Chèques irréguliers : le service de centralisation de BAM est désormais opérationnel

• Il permettra à l’utilisateur de se protéger contre tout chèque frappé d’une irrégularité.
• Une tarification dégressive est mise en place, en fonction de la durée et du nombre de consultations.
• Il propose une consultation mais n’assure aucunement le blocage des fonds.

Le service de centralisation des chèques irréguliers (SCCI) lancé par Bank Al-Maghrib, en partenariat avec Creditinfo Checks, est enfin opérationnel.). La gestion de ce service est déléguée à la société Checkinfo, suite à un appel d’offres à l’international. «Il s’inscrit dans le cadre des initiatives entreprises par BAM pour contribuer à l’amélioration de l’environnement des affaires. Il s’ajoute ainsi au dispositif actuel (le Service de centralisation des incidents de paiement sur chèques)», explique Khalid Zbir, responsable de la direction réseau au sein de BAM.
Ouvert aux commerçants, tous types confondus, allant de la grande entreprise à l’auto-entrepreneur, en passant par la PME et la TPE, ce service permettra à l’utilisateur de se protéger contre tout chèque frappé d’une irrégularité. Six types d’irrégularité sont relevés, à savoir un chèque émis sur un compte bancaire clôturé, chèque frauduleux ou falsifié, le chèque émis sur un compte frappé d’indisponibilité, opposition sur chENCèque pour perte ou vol, l’interdiction bancaire et l’interdiction judiciaire. Autrement dit, Checkinfo permet de vérifier instantanément la régularité d’un chèque et réduire ainsi le risque de non-paiement.
Toute personne physique ou morale intéressée peut souscrire à ce service muni de son identifiant et de son mot de passe et accéder au service de consultation proposé par la société, selon une tarification fixée en commun accord entre BAM et Checkinfo.
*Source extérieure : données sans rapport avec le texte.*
Regulon: BHLH95 targets
Species: Solanum lycopersicum
Database: PlantRegMap
Transcription factor gene: Solyc10g079050.1
Product: transcription factor bHLH95
Method: promoter motif matches that lie in conserved elements or pass the FunTFBS conservation filter

Targets with a functional binding site (FunTFBS) (27):
bmy3, nad9, Solyc00g010550.1, Solyc00g153980.1, Solyc02g030590.1, Solyc02g067610.1, Solyc02g069220.1, Solyc02g077230.2, Solyc02g093690.2, Solyc03g120160.1, Solyc04g005560.2, Solyc04g072430.1, Solyc05g045890.1, Solyc05g052820.2, Solyc05g053930.2, Solyc06g071790.2, Solyc06g072220.1, Solyc07g008230.1, Solyc09g007600.1, Solyc09g059360.1, Solyc10g005630.2, Solyc10g049200.1, Solyc10g049320.1, Solyc11g020700.1, Solyc12g038680.1,
Solyc12g043160.1, Solyc12g044570.1

Targets with a motif in a conserved element (185):
Solyc02g089930.2, CysEP, Solyc06g006050.1, Solyc06g072390.2, Solyc01g097680.2, Solyc03g007310.2, Solyc01g108160.2, Solyc12g006180.1, Solyc01g066680.2, Solyc05g018230.2, Solyc11g056270.1, NXD1, Solyc06g076470.2, Solyc06g030520.1, GLK1, Solyc06g061010.2, Solyc02g094540.2, Solyc07g008080.2, Solyc02g071740.2, Solyc08g080920.2, Solyc01g056400.1, Solyc06g072900.2, Solyc04g016150.1, Solyc06g050500.2, Solyc11g072490.1,
Solyc05g016050.1, Solyc08g069180.2, Solyc10g083900.1, Solyc01g103030.2, Solyc03g051650.1, Solyc02g067870.2, Solyc06g061250.1, Solyc10g009490.1, Solyc09g010460.2, AREB1, Solyc10g084770.1, Solyc12g094460.1, Solyc06g072400.1, Solyc02g079980.2, Solyc10g084290.1, Solyc02g094640.2, Solyc11g011520.1, Solyc05g009650.2, Solyc04g047750.2, Solyc06g050480.1, Solyc06g083400.1, IAA16, Solyc12g008990.1, Solyc09g050030.1, FKBP15-1,
Solyc11g068920.1, Solyc04g077690.2, Solyc04g014910.2, Solyc11g010230.1, Solyc02g093000.2, Solyc06g066460.2, ETR6, Solyc08g081750.2, Solyc06g008360.2, Solyc04g077010.2, Solyc04g005670.1, Solyc02g093880.2, Solyc04g007680.2, Solyc07g022820.2, Solyc04g016190.1, Solyc01g017510.1, Solyc05g009260.1, Solyc03g063800.1, Solyc08g006510.2, Pic1, Solyc11g068430.1, Solyc11g044830.1, Solyc07g066300.2, Solyc08g007210.2, Solyc10g006260.2,
Solyc10g079320.1, Solyc04g074140.2, SYR1, Solyc08g065150.1, Solyc04g017670.2, Solyc11g045150.1, Solyc11g030940.1, Solyc12g006920.1, Solyc09g066300.1, Solyc09g083120.2, Solyc03g026050.2, Solyc01g005130.2, Solyc12g008530.1, Solyc07g021170.1, Solyc04g072300.1, Solyc03g013100.1, Solyc12g056270.1, Solyc00g179640.1, Solyc11g072890.1, Solyc03g026360.1, ABCG23, Solyc03g117560.2, ALDH11A3a, Solyc01g010430.2, Solyc11g040050.1,
Solyc02g014170.2, Solyc07g008940.2, Solyc10g008870.2, Solyc11g039360.1, Solyc11g013240.1, Solyc06g065880.1, Solyc07g048060.1, Solyc09g065660.2, AML1, Solyc04g025040.1, Solyc02g068480.2, Solyc06g065120.1, Solyc02g021430.1, Solyc11g027790.1, Solyc04g005380.2, Solyc03g063080.1, Solyc05g005150.1, Solyc07g006160.2, Solyc10g018520.1, Solyc06g006070.1, Solyc05g045870.1, YABBY5a, Solyc05g008440.1, Solyc06g010240.1, Solyc08g061350.1,
Solyc06g082240.2, Solyc02g078500.2, Solyc01g067840.2, Solyc11g071840.1, Solyc03g119530.2, Solyc01g060140.2, Solyc11g071820.1, Solyc12g087830.1, Solyc09g074570.1, Solyc06g053590.2, Solyc02g078580.1, Solyc06g024360.1, Solyc03g013140.1, Solyc05g013030.1, Solyc07g066510.2, Solyc05g051850.2, Solyc01g079130.1, Solyc08g069190.1, Solyc00g020000.1, Solyc01g095730.2, Solyc07g062040.2, TGA5, Solyc05g015710.2, Solyc09g082100.2, Solyc04g005330.2,
Solyc10g006250.2, Solyc11g010100.1, Solyc01g088550.2, Solyc06g074560.1, Solyc03g116700.2, Solyc03g113010.1, ETR4, Solyc03g044100.2, Solyc04g007750.2, Solyc03g117680.2, Solyc10g052770.1, Solyc02g070050.2, Solyc03g063790.1, Solyc05g054780.1, Solyc12g096930.1, Solyc08g014030.1, Solyc03g115980.1, ERF-A2, Solyc06g053420.2, Solyc05g008670.2, Solyc12g043040.1, Solyc07g008290.2, Solyc02g078230.1, Solyc03g098030.2, Solyc02g083070.2,
Solyc06g054600.2, SPL-CNR, Solyc08g081330.2, Solyc05g009610.1, Solyc11g028170.1, Solyc04g007010.2, Solyc04g080500.2, Solyc05g023600.1, Solyc09g005910.2, Solyc03g007250.1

Ainsi, trois types de forfaits sont proposés : essentiel qui, au prix de 600 DH, a une durée de validité de 3 mois et permet 60 consultations. Le forfait Smart, lui, propose 300 consultations en 6 mois, pour un prix de 2 400 DH. Enfin, le forfait avantage offre jusqu’à 1 500 consultations, avec un délai de 12 mois, moyennant un coût de 9 000 DH.
Il suffit donc d’insérer le numéro du chèque pour vérifier instantanément sa régularité. Un code couleur est ainsi proposé par la société. «Le vert signifie que le chèque est régulier et n’est donc pas déclaré au niveau du SCCI, le code orange correspond à un compte déclaré au titre d’une opposition sans numéros de formules associés et le rouge signifie qu’il est déclaré au SCCI avec l’un des six motifs précités», détaille Sidimohamed Abouchikhi, président du conseil d’administration de Créditinfo.
Les personnes éligibles peuvent souscrire ce service et consulter, ce faisant, la régularité des chèques qui leur sont remis, et ce à travers plusieurs canaux, à savoir «directement sur la plateforme creditinfochekcs.com, l’application mobile checkinfo, ou encore à travers un Webservice qui permet l’intégration de ce service dans leur système d’information, pour les grandes sociétés», souligne M.Abouchikhi. Et d’ajouter : «Un service après-vente et un accompagnement sont assurés aux clients via une plateforme où toutes les questions sont traitées».
Cette centrale devra permettre certes de diminuer le risque d’impayés, d’améliorer la relation client, de réduire la détention de la liquidité et de réduire également le coût du traitement du cash. Cela est d’autant plus important quand on sait que le nombre de chèques impayés est de 466 000, en légère baisse de 2% par rapport à 2019 et que 684 000 personnes sont inscrites parmi les interdits de chéquier. Néanmoins, il ne garantit à aucun moment la disponibilité des fonds. Il s’agit donc d’un motif d’aide à la prise de décision d’accepter ou non le chèque, mais n’assure pas son paiement. D’ailleurs, le blocage des provisions figure parmi les services à forte valeur ajoutée que compte développer le délégataire dans une prochaine étape. Parallèlement, les canaux de consultation seront étendus à des lecteurs automatiques de chèques et aux TPE adaptés.